### Data to examine
Organism: Homo sapiens
Source: Harmonizome dataset CMAP Signatures of Differentially Expressed Genes for Small Molecules
Set type: small molecule perturbation
Association: gene-small molecule associations by differential expression of gene following small molecule perturbation
Measurement: gene expression by microarray

Increased expression (99):
MBD3, CYP3A5, EFNB3, B3GNT4, ACSL5, RUNDC3A, PKD2L2, RPGRIP1L, KSR1, DCHS2, ABCC3, PROZ, KIF13A, ALS2CL, ANGEL2, PLA2G1B, DNAJC4, RAPGEF5, EPHB2, ACOX2, LYVE1, FOXP3, FRMD4B, MAOB, AAGAB,
CDC14B, MYH14, SPP1, CLEC2B, NEK9, DDX28, C8A, MMP25, PAPPA, FGF13, PIGO, AIM2, SRSF7, SH2D3A, PER1, ZNF639, NOX5, AHSP, LPL, FBXO40, TBX6, SETBP1, SPRR2B, PML, DCTN1,
CAMKK2, WHRN, CD28, GPR85, RPS6KA6, IL24, MOB3B, FSTL3, MCTP2, ZSCAN2, RELN, STAC, SIT1, IGFBP5, ADAM3A, INSR, SIRT5, SIGLEC8, RNF126P1, VPS45, PCDH1, SPHK2, ZNF862, PRND, DGCR8,
SHANK2, C1QL1, KHDRBS1, KCNH2, RNF208, SLC7A8, TRIM10, CTIF, GNG7, PBX2, PARVA, TUBA3C, BAZ2A, APOC4, CYP4F8, FOLR2, TASL, CALD1, ZNF440, EYA3, IGHA1, KCNAB1, CD47, TNK2

Decreased expression (96):
- ALOX15 (arachidonate 15-lipoxygenase)
- ALPK1 (alpha kinase 1)
- ANXA2P3 (annexin A2 pseudogene 3)
- ATAT1 (alpha tubulin acetyltransferase 1)
- C1orf159 (chromosome 1 open reading frame 159)
- CAPN15 (calpain 15)
- CCDC134 (coiled-coil domain containing 134)
- CFD (complement factor D)
- CHST11 (carbohydrate sulfotransferase 11)
- CHST8 (carbohydrate sulfotransferase 8)
- CLSTN2 (calsyntenin 2)
- CNKSR1 (connector enhancer of kinase suppressor of Ras 1)
- CRIP1 (cysteine rich protein 1)
- CSTA (cystatin A)
- CTC1 (CST telomere replication complex component 1)
- CYP2B7P (cytochrome P450 family 2 subfamily B member 7, pseudogene)
- DEAF1 (DEAF1 transcription factor)
- DIXDC1 (DIX domain containing 1)
- DRD1 (dopamine receptor D1)
- EPN1 (epsin 1)
- ERN2 (endoplasmic reticulum to nucleus signaling 2)
- ETV6 (ETS variant transcription factor 6)
- FAM169A (family with sequence similarity 169 member A)
- FBXL7 (F-box and leucine rich repeat protein 7)
- FKBP1B (FKBP prolyl isomerase 1B)
- FRK (fyn related Src family tyrosine kinase)
- FRMD1 (FERM domain containing 1)
- GADD45G (growth arrest and DNA damage inducible gamma)
- GEMIN8 (gem nuclear organelle associated protein 8)
- GFI1 (growth factor independent 1 transcriptional repressor)
- GMPR (guanosine monophosphate reductase)
- GNA15 (G protein subunit alpha 15)
- GNAT2 (G protein subunit alpha transducin 2)
- GNG3 (G protein subunit gamma 3)
- GPR27 (G protein-coupled receptor 27)
- GRB7 (growth factor receptor bound protein 7)
- GTPBP2 (GTP binding protein 2)
- HAMP (hepcidin antimicrobial peptide)
- HELZ (helicase with zinc finger)
- HERC3 (HECT and RLD domain containing E3 ubiquitin protein ligase 3)
- HOXC4 (homeobox C4)
- IL2 (interleukin 2)
- INTS11 (integrator complex subunit 11)
- JHY (junctional cadherin complex regulator)
- KBTBD11 (kelch repeat and BTB domain containing 11)
- KCNK12 (potassium two pore domain channel subfamily K member 12)
- KCTD7 (potassium channel tetramerization domain containing 7)
- LIN7A (lin-7 cell polarity scaffold A)
- LLPH (LLP homolog, long-term synaptic facilitation factor)
- MALL (mal, T cell differentiation protein like)
- MNS1 (meiosis specific nuclear structural 1)
- MSI1 (musashi RNA binding protein 1)
- MTA2 (metastasis associated 1 family member 2)
- MTERF1 (mitochondrial transcription termination factor 1)
- N4BP3 (NEDD4 binding protein 3)
- PDE6C (phosphodiesterase 6C)
- PGR (progesterone receptor)
- PHC1 (polyhomeotic homolog 1)
- PLA2G3 (phospholipase A2 group III)
- PNPLA6 (patatin like domain 6, lysophospholipase)
- RFXAP (regulatory factor X associated protein)
- RIGI (RNA sensor RIG-I)
- RNF2 (ring finger protein 2)
- RPL10L (ribosomal protein L10 like)
- RPL23AP32 (ribosomal protein L23a pseudogene 32)
- S100A7 (S100 calcium binding protein A7)
- SCN1B (sodium voltage-gated channel beta subunit 1)
- SLC12A8 (solute carrier family 12 member 8)
- SLC12A9 (solute carrier family 12 member 9)
- SLC22A14 (solute carrier family 22 member 14)
- SLC29A3 (solute carrier family 29 member 3)
- SLC3A1 (solute carrier family 3 member 1)
- SLC5A5 (solute carrier family 5 member 5)
- SLC67A1-AS (SLC67A1 antisense RNA)
- SLIT2 (slit guidance ligand 2)
- STK16 (serine/threonine kinase 16)
- SYNC (syncoilin, intermediate filament protein)
- TFAP4 (transcription factor AP-4)
- TFF2 (trefoil factor 2)
- TGFBR1 (transforming growth factor beta receptor 1)
- THRAP3 (thyroid hormone receptor associated protein 3)
- TLN1 (talin 1)
- TPST2 (tyrosylprotein sulfotransferase 2)
- TRAF2 (TNF receptor associated factor 2)
- UNC93B1 (unc-93B1 regulator of TLR signaling)
- USP19 (ubiquitin specific peptidase 19)
- VEZT (vezatin, adherens junctions transmembrane protein)
- VPS9D1 (VPS9 domain containing 1)
- VWA1 (von Willebrand factor A domain containing 1)
- XYLT2 (xylosyltransferase 2)
- ZNF205 (zinc finger protein 205)
- ZNF34 (zinc finger protein 34)
- ZNF446 (zinc finger protein 446)
- ZNF484 (zinc finger protein 484)
- ZNF516 (zinc finger protein 516)
- ZNF696 (zinc finger protein 696)

Gene set: 3-hydroxy-DL-kynurenine-5641
Citral
Homo sapiens, Enrichr library LINCS L1000 Chem Pert Consensus Sigs

Set type: genes differentially expressed after treatment with a drug or compound
Resource: https://maayanlab.cloud/sigcom-lincs/#/Download

Up-regulated or higher (244):
ABCC5, ACAT1, ADA, ADA2, ADAT1, ADD3, AGPAT5, AGT, AHNAK2, ALDH1A2, AMACR, ANXA3, APOD, ASPH, ASRGL1, ATP2B4, ATP6V0E2, ATP8B1, AVL9, B4GALT5, BHLHE41, BMP4, BPI, C1QTNF3, CA9,
CALD1, CANT1, CASP2, CBX3, CCR2, CD2, CD320, CD81, CD99, CDC42, CDC42EP4, CDH2, CDH6, CDR2, CEACAM8, CENPU, CEP68, CHN2, CKS2, CLC, CLEC11A, CLU, COL1A2, COL3A1, COL6A1,
COQ8A, CPA3, CRYBG1, CSGALNACT1, CTSG, CTSK, CTSZ, CXADR, CXCL1, CYCS, CYTL1, DACH1, DDX3Y, DDX42, DEFA4, DES, DIXDC1, DNTT, EDRF1, EIF1AY, ELANE, ELOVL2, ENPP2, EPHA3, ERG,
ERLIN1, ERMP1, ESYT1, FAM111A, FAM117A, FEN1, FGL2, FHL1, FKBP9, FNBP1, FOXF1, FRZB, FYB1, GALNT3, GLIPR1, GOLM1, GPER1, GPM6B, GRB7, GSDMB, GUCY1A1, GUCY1B1, IARS2, ICA1, IKZF1,
IL6R, IL7R, INPP4B, INPP5A, ITGA4, ITGAM, ITGB1BP1, JCHAIN, JPT1, KANK2, KBTBD11, KCNE4, KDM5B, KDM5D, KIF20A, KLHL21, KPNA2, LCP2, LEF1, LGALS1, LPAR1, LRRC37A3, LTF, LXN, MAGEB2,
MAP3K5, MCTP1, MCUB, MED24, MEIS2, MELK, MEOX2, MGP, MICALL2, MLLT11, MMP9, MNDA, MS4A3, MYB, NAA15, NDN, NEDD9, NES, NETO2, NFE2, NLRP2, NME4, NNMT, NOL11, NOP56,
NPTN, NPY, NUDCD3, NUP85, OLFM4, PCDH9, PCNA, PDZK1, PIEZO1, PLA2G2A, PLAT, PLCB1, PLN, PLOD2, PPM1H, PRKACB, PRKAR2B, PRKCB, PRKCQ, PROM1, PRPF4, PRTN3, PRUNE2, PSIP1, PTGDS,
PTGER4, PTPRD, RAB15, RAMP1, RASSF2, RCAN1, RESF1, RGS5, RHOH, RNASE2, RNASE3, RNF130, RNF144A, RNF43, SELL, SERINC5, SERPINF1, SERPINI1, SLC12A2, SLC15A2, SLC16A1, SLC16A4, SLC4A4, SLC6A8, SMARCA4,
SMURF2, SNX10, SORBS1, SOX9, SPARC, SPOCK1, SPOCK2, SPON1, SRGN, SRPX2, ST6GAL1, STEAP1, STX3, SUN1, TARP, TASOR, TBC1D16, TBP, TEK, TESC, TEX2, TF, THEMIS2, TIAM1, TLR4,
TMEM158, TMEM47, TNFAIP8, TPM2, TSPAN1, TSPAN7, TUBA1A, UCHL1, UGDH, VCAM1, VCL, WASHC4, WWTR1, ZKSCAN1, ZNF107, ZNF443, ZNF544, ZNF586, ZNF83

Down-regulated or lower (246):
PPIF, CADM1, WWC1, TSPAN4, RRAGD, VEGFC, LAPTM4B, SFTPB, CCNG1, GLTP, FOXL2, KRT23, SCEL, ACTR10, S100A7, RHCG, HLA-DOB, PDLIM2, RFTN1, MAGEA3, HTATIP2, DSG3, RMND5A, CLEC2B, HOXD1,
MUC5B, BCAR3, PFN2, HLF, IFI44, NAV2, PLSCR3, HIGD2A, SPINK5, IFI44L, ARL4C, GATA3, LMBRD1, SNAI2, SOCS1, OASL, CRABP2, PRDX6, EN1, SIK1, ADM, ZNF750, AMIGO2, WNT5A, OAS2,
HSPA8, POLR2I, KRT17, FABP4, CXCL10, NCALD, EMP2, CRISP3, FLRT3, EIF3G, TPRA1, AKR1C1, GCH1, SLC6A14, KRT5, CD55, PDGFC, TNNC1, NSG1, GNB2, BCAT1, ISG20, KRT7, HDGFL3, KIF5C,
NUAK1, PDE8B, FST, ADK, MX1, MAF, DNAJA3, DLX2, SMPDL3A, NKX2-1, COL4A2, STXBP2, POMP, SOX10, CLTB, MAFB, KRT14, DEFB4A, FOXO1, TMBIM1, PPP1R13B, MT1X, MFAP3L, BEX4, MCL1,
PKP1, FMR1, FBXL12, DLX5, HPSE, GNG11, PSMB8, CUTA, NDUFS4, CLIC3, SSBP2, IFIT3, KRT6A, RGS13, MAL, IL6, RAB4A, DCTN6, SPRR1A, COL9A2, TGM1, IFIT1, TFAP2C, LSM14A, CRABP1,
HLA-C, KLF4, SLIT1, ASCL1, LYN, CD36, PLEKHM1, FGFBP1, SCGB2A1, MDK, ADRB2, CRNN, ENPP1, BEX3, TGM3, OXTR, DYNLT1, IGFBP1, CD59, FGG, AKR1C3, SGCE, PHLDA1, RAD23B, BTG3,
TCF7L1, CTDNEP1, GOLT1B, G0S2, TIMM9, UCHL3, ID2, SERPINB4, IL24, CD40, ANOS1, HOXA1, SERPINB2, CTTN, KRT16, PPBP, SPRR1B, CALML5, TMEM259, PCSK6, HEY1, DIPK1A, NMU, CBS, RABAC1,
INHBB, PI3, FMO3, IFI27, STAP1, DSC3, RPL36, ISG15, HERC5, KRT15, ARHGAP5, EFEMP1, ALPL, AQP3, UBQLN2, MAGEA6, BACE2, SMAP1, AOPEP, GLUL, PRMT1, POPDC3, SERPINB3, C4BPB, ALCAM,
MAMLD1, HLA-DPA1, CGA, PPARG, TAGLN2, HERC6, DUOX1, HLA-B, SPRR2B, LAMP3, NR1H2, SNX11, CHIC2, CEBPB, ABCG1, IGF1, BST2, LMO4, TRIM29, KLK13, MEF2C, IGFBP4, OGFRL1, KLK11, PAX5,
HOXC6, IKBKE, GSTA4, IRF7, CRCT1, INO80B, GBP1, VAPA, VAMP8, MAGEA12, L1CAM, MALL, TYMP, UBE2E3, DAZAP2, HUWE1, AKR1C2, TLE1, DSG1, IRS1, PEA15
Organism: Homo sapiens
Source: Harmonizome dataset LINCS L1000 CMAP CRISPR Knockout Consensus Signatures
Set type: gene perturbation
Association: gene-gene associations by differential expression of gene A following perturbation of gene B
Measurement: gene expression by L1000 assay

Increased expression (245):
SIRT3, GAPDH, IKBKE, ANXA1, LSM5, HOXC6, ADIRF, IFI27, CSTA, PRDX2, MAL, FABP4, SNAP25, S100A9, TXNDC9, TXLNA, SRC, CXCL14, STXBP2, EIF2S3, RBM3, SMC1A, CFD, ZBTB18, MT1X,
MARCKS, CHGB, TNC, RPA3, DLK1, S100A7, HADHA, ALDH1A1, POLE2, IFI6, ZDHHC6, ELOVL6, CDKN1A, MT1G, SYT1, RRAGD, OXA1L, FASN, TMEM158, RGS4, DAXX, LYZ, MT1E, KRT19, NUSAP1,
PRKCA, FABP5, SLC6A8, DCXR, CDC20, VSNL1, ISG20, NRN1, MT1F, P4HB, DPYD, LBR, INSIG1, ZNF721, GREM1, NUP107, CXCL12, ZNF160, TBL1X, LTF, CRABP1, NSL1, MKNK2, ITGB3BP, TNFSF10,
VCAM1, CLU, MSMB, RGS1, SPRR3, CLCA4, ASS1, RNASET2, LXN, TBL1XR1, TMEM204, SCGB2A2, PRKAR1A, HS2ST1, RRM1, MPO, PRR11, HMGB2, ZMIZ1, A2M, KIF20A, TMBIM4, ISG15, CNN3, PRKD3,
LRRC40, ATP6V1D, PDE4B, H2BC5, RGCC, CRIP1, RACGAP1, ARHGAP29, CPA3, ID2, CD200, ECM2, BIRC5, NMU, FRZB, SRP9, NTRK2, AKR7A3, KRT13, LPAR6, DUT, CEP170, TPD52, ATP8B1, NRGN,
FGF13, CASP2, GOLPH3L, TRMT5, ITM2A, OASL, PCP4, FSTL1, PRPF4, SMARCA1, ITGAE, TBX3, SNX11, GUSBP3, CCNB1, WIF1, PI3, MAD2L1, ELANE, AZF1, APOD, SUZ12, NPM3, SAT1, CTNNAL1,
AKR7A2, DMBT1, RANBP1, MMD, CNOT4, GOLGA8A, NEK2, AQP1, CSE1L, CCNA2, THYN1, COL21A1, H1-0, TRIM22, CPNE1, SEC23A, IFIT3, EVI2A, HGSNAT, H2AC6, KCNJ2, COCH, CPB1, TLR4, SLC2A4RG,
CAST, ANP32E, NIBAN1, S100A11, MT1H, ANKS1B, CDH3, RPS17, PHLDA1, HEBP2, MAGEA3, MMP11, NPIPB3, CCNF, DLGAP5, GINS2, PRIM1, OLFM1, RCBTB2, ACTL6A, MX1, APLP2, PSIP1, TMX1, CLDN7,
NUP43, PYCARD, TARDBP, HLA-DPA1, PPA2, COG7, MCUB, OIP5, C1orf54, GALC, BUB3, IFITM1, MEIS2, PRKDC, STMN2, UBB, CHKB, DHX40, TACSTD2, FXR1, SNRPG, R3HDM4, JCHAIN, MTARC2, HSPH1,
IL13RA2, EFHD1, PEG3, SNRNP40, SREBF1, ARPC3, HAUS2, HSPA4, SGK1, PTMA, ACTA2, RBX1, GABRP, RIMS2, MXRA7, GPM6B, LMO2, ANXA2P2, COX7A1, CKAP2

Decreased expression (232):
S100A8, ATF3, HSPA1A, SLPI, PERP, HMOX1, DSP, GPRC5A, KLK11, ANXA3, CRYAB, KLF5, H1-2, MVP, TCTA, S100P, NRCAM, NUDT9, KLK10, CLTB, KLF6, LCN2, F2RL1, SCGB2A1, ACKR3,
IER5, KYNU, RPS4Y1, RRAGA, MGLL, SLC4A4, EIF1AY, GADD45A, CDH1, MYOF, NEAT1, HLA-DQA1, CHI3L1, IFI44L, IMPA2, CLIC5, KLF4, SSBP2, RND3, SERPINE2, RBMS1, KLK5, AHNAK2, TENT5A, SPRED2,
EPCAM, MAP1LC3B, HSPA6, PAK1, NFATC3, RRAD, AZGP1, DHRS9, CHST15, PLBD1, LAPTM4B, AKR1C2, NCF2, KRT23, H2BC12, CIT, NT5E, YBX3, CYP4B1, CASP10, AHNAK, EGFL6, MYC, PRSS23, RAB11FIP1,
CEACAM6, DEFB1, AKR1C3, FXYD3, RBPMS, NAMPT, DAPK1, KDM5D, TNIP1, FTH1, RIPK2, TSPAN1, TSPAN8, S100A12, FHL2, MUC16, APMAP, SERPINB2, CARMIL1, FOXD1, HSPA2, ITGAM, PKP2, ESRP1, SIK1,
SLC6A14, MMP1, PPP1R15A, FOSL2, AKAP12, SFTPB, TCIM, WARS1, SERPINB5, MFAP5, THAP12, NOTCH2, CALB1, SLC37A4, CEBPB, BAX, PGGHG, ASRGL1, CD55, CSRP2, TNFRSF12A, S100A14, TP53I3, TAP1, CXCL8,
TIPARP, ANXA4, WDR7, FZD5, TRIO, ALDH3B1, PFKP, DDX3Y, NQO1, ZMAT3, IFIT1, RALA, UBE2L6, LMNB2, NEU1, COBL, BTG1, JUP, TARBP1, DAAM1, HTRA1, SCEL, KLK7, CCN2, RRBP1,
OSR2, AMOTL2, KRT7, CHST2, ADAM10, SLC1A1, PTP4A1, CXADR, MN1, USP18, POLDIP2, TGFA, CYP1A1, PDHX, AKR1C1, DYNLL1, PMAIP1, GSTP1, SNX7, ZNF706, CLDN10, TNKS, LAMB3, ARHGEF12, HSPB8,
CXCL9, GSTM3, PODXL, ALOX5AP, CP, DNAJA3, HOMER3, HSPB1, TNS3, AKR1B10, MYO5A, OPTN, RAPSN, KANK2, MLLT11, HTATIP2, GOLIM4, RPA1, ATP13A3, PMM2, UPK1B, IGSF3, SUB1, SYNGR3, TUFT1,
NXN, CCL20, CD58, ACOT13, SCGB1D2, DLGAP4, CPM, VLDLR, MTCH1, MBD1, KANK1, BHLHE41, IRS2, CDA, AOC1, SNHG32, IGF1R, ZFP36, GPRC5B, TIMM22, SOX4, LTBP2, SERPINB8, TNNC1, PTK2B,
LIMA1, MLPH, MUC5B, PPL, ANPEP, SULT1A1, FMOD

Set: IGF2BP3
insulin-like growth factor 2 mRNA binding protein 3. The protein encoded by this gene is primarily found in the nucleolus, where it can bind to the 5' UTR of the insulin-like growth factor II leader 3 mRNA and may repress translation of insulin-like growth factor II during late development. The encoded protein contains several KH domains, which are important in RNA binding and are known to be involved in RNA synthesis and metabolism. A pseudogene exists on chromosome 7, and there are putative pseudogenes on other chromosomes. [provided by RefSeq, Jul 2008] (NCBI Entrez Gene Database, 10643)
Link: https://ncbi.nlm.nih.gov/gene/10643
######
■ Your assignment ■
Only one stretch of the data above is needed. Restate it word for word, from the line containing "ZNF544, ZNF586, ZNF83" through the line containing "Set type: gene perturbation", both ends included.

■ Reply to the exercise ■
TMEM158, TMEM47, TNFAIP8, TPM2, TSPAN1, TSPAN7, TUBA1A, UCHL1, UGDH, VCAM1, VCL, WASHC4, WWTR1, ZKSCAN1, ZNF107, ZNF443, ZNF544, ZNF586, ZNF83

Down-regulated or lower (246):
PPIF, CADM1, WWC1, TSPAN4, RRAGD, VEGFC, LAPTM4B, SFTPB, CCNG1, GLTP, FOXL2, KRT23, SCEL, ACTR10, S100A7, RHCG, HLA-DOB, PDLIM2, RFTN1, MAGEA3, HTATIP2, DSG3, RMND5A, CLEC2B, HOXD1,
MUC5B, BCAR3, PFN2, HLF, IFI44, NAV2, PLSCR3, HIGD2A, SPINK5, IFI44L, ARL4C, GATA3, LMBRD1, SNAI2, SOCS1, OASL, CRABP2, PRDX6, EN1, SIK1, ADM, ZNF750, AMIGO2, WNT5A, OAS2,
HSPA8, POLR2I, KRT17, FABP4, CXCL10, NCALD, EMP2, CRISP3, FLRT3, EIF3G, TPRA1, AKR1C1, GCH1, SLC6A14, KRT5, CD55, PDGFC, TNNC1, NSG1, GNB2, BCAT1, ISG20, KRT7, HDGFL3, KIF5C,
NUAK1, PDE8B, FST, ADK, MX1, MAF, DNAJA3, DLX2, SMPDL3A, NKX2-1, COL4A2, STXBP2, POMP, SOX10, CLTB, MAFB, KRT14, DEFB4A, FOXO1, TMBIM1, PPP1R13B, MT1X, MFAP3L, BEX4, MCL1,
PKP1, FMR1, FBXL12, DLX5, HPSE, GNG11, PSMB8, CUTA, NDUFS4, CLIC3, SSBP2, IFIT3, KRT6A, RGS13, MAL, IL6, RAB4A, DCTN6, SPRR1A, COL9A2, TGM1, IFIT1, TFAP2C, LSM14A, CRABP1,
HLA-C, KLF4, SLIT1, ASCL1, LYN, CD36, PLEKHM1, FGFBP1, SCGB2A1, MDK, ADRB2, CRNN, ENPP1, BEX3, TGM3, OXTR, DYNLT1, IGFBP1, CD59, FGG, AKR1C3, SGCE, PHLDA1, RAD23B, BTG3,
TCF7L1, CTDNEP1, GOLT1B, G0S2, TIMM9, UCHL3, ID2, SERPINB4, IL24, CD40, ANOS1, HOXA1, SERPINB2, CTTN, KRT16, PPBP, SPRR1B, CALML5, TMEM259, PCSK6, HEY1, DIPK1A, NMU, CBS, RABAC1,
INHBB, PI3, FMO3, IFI27, STAP1, DSC3, RPL36, ISG15, HERC5, KRT15, ARHGAP5, EFEMP1, ALPL, AQP3, UBQLN2, MAGEA6, BACE2, SMAP1, AOPEP, GLUL, PRMT1, POPDC3, SERPINB3, C4BPB, ALCAM,
MAMLD1, HLA-DPA1, CGA, PPARG, TAGLN2, HERC6, DUOX1, HLA-B, SPRR2B, LAMP3, NR1H2, SNX11, CHIC2, CEBPB, ABCG1, IGF1, BST2, LMO4, TRIM29, KLK13, MEF2C, IGFBP4, OGFRL1, KLK11, PAX5,
HOXC6, IKBKE, GSTA4, IRF7, CRCT1, INO80B, GBP1, VAPA, VAMP8, MAGEA12, L1CAM, MALL, TYMP, UBE2E3, DAZAP2, HUWE1, AKR1C2, TLE1, DSG1, IRS1, PEA15
Organism: Homo sapiens
Source: Harmonizome dataset LINCS L1000 CMAP CRISPR Knockout Consensus Signatures
Set type: gene perturbation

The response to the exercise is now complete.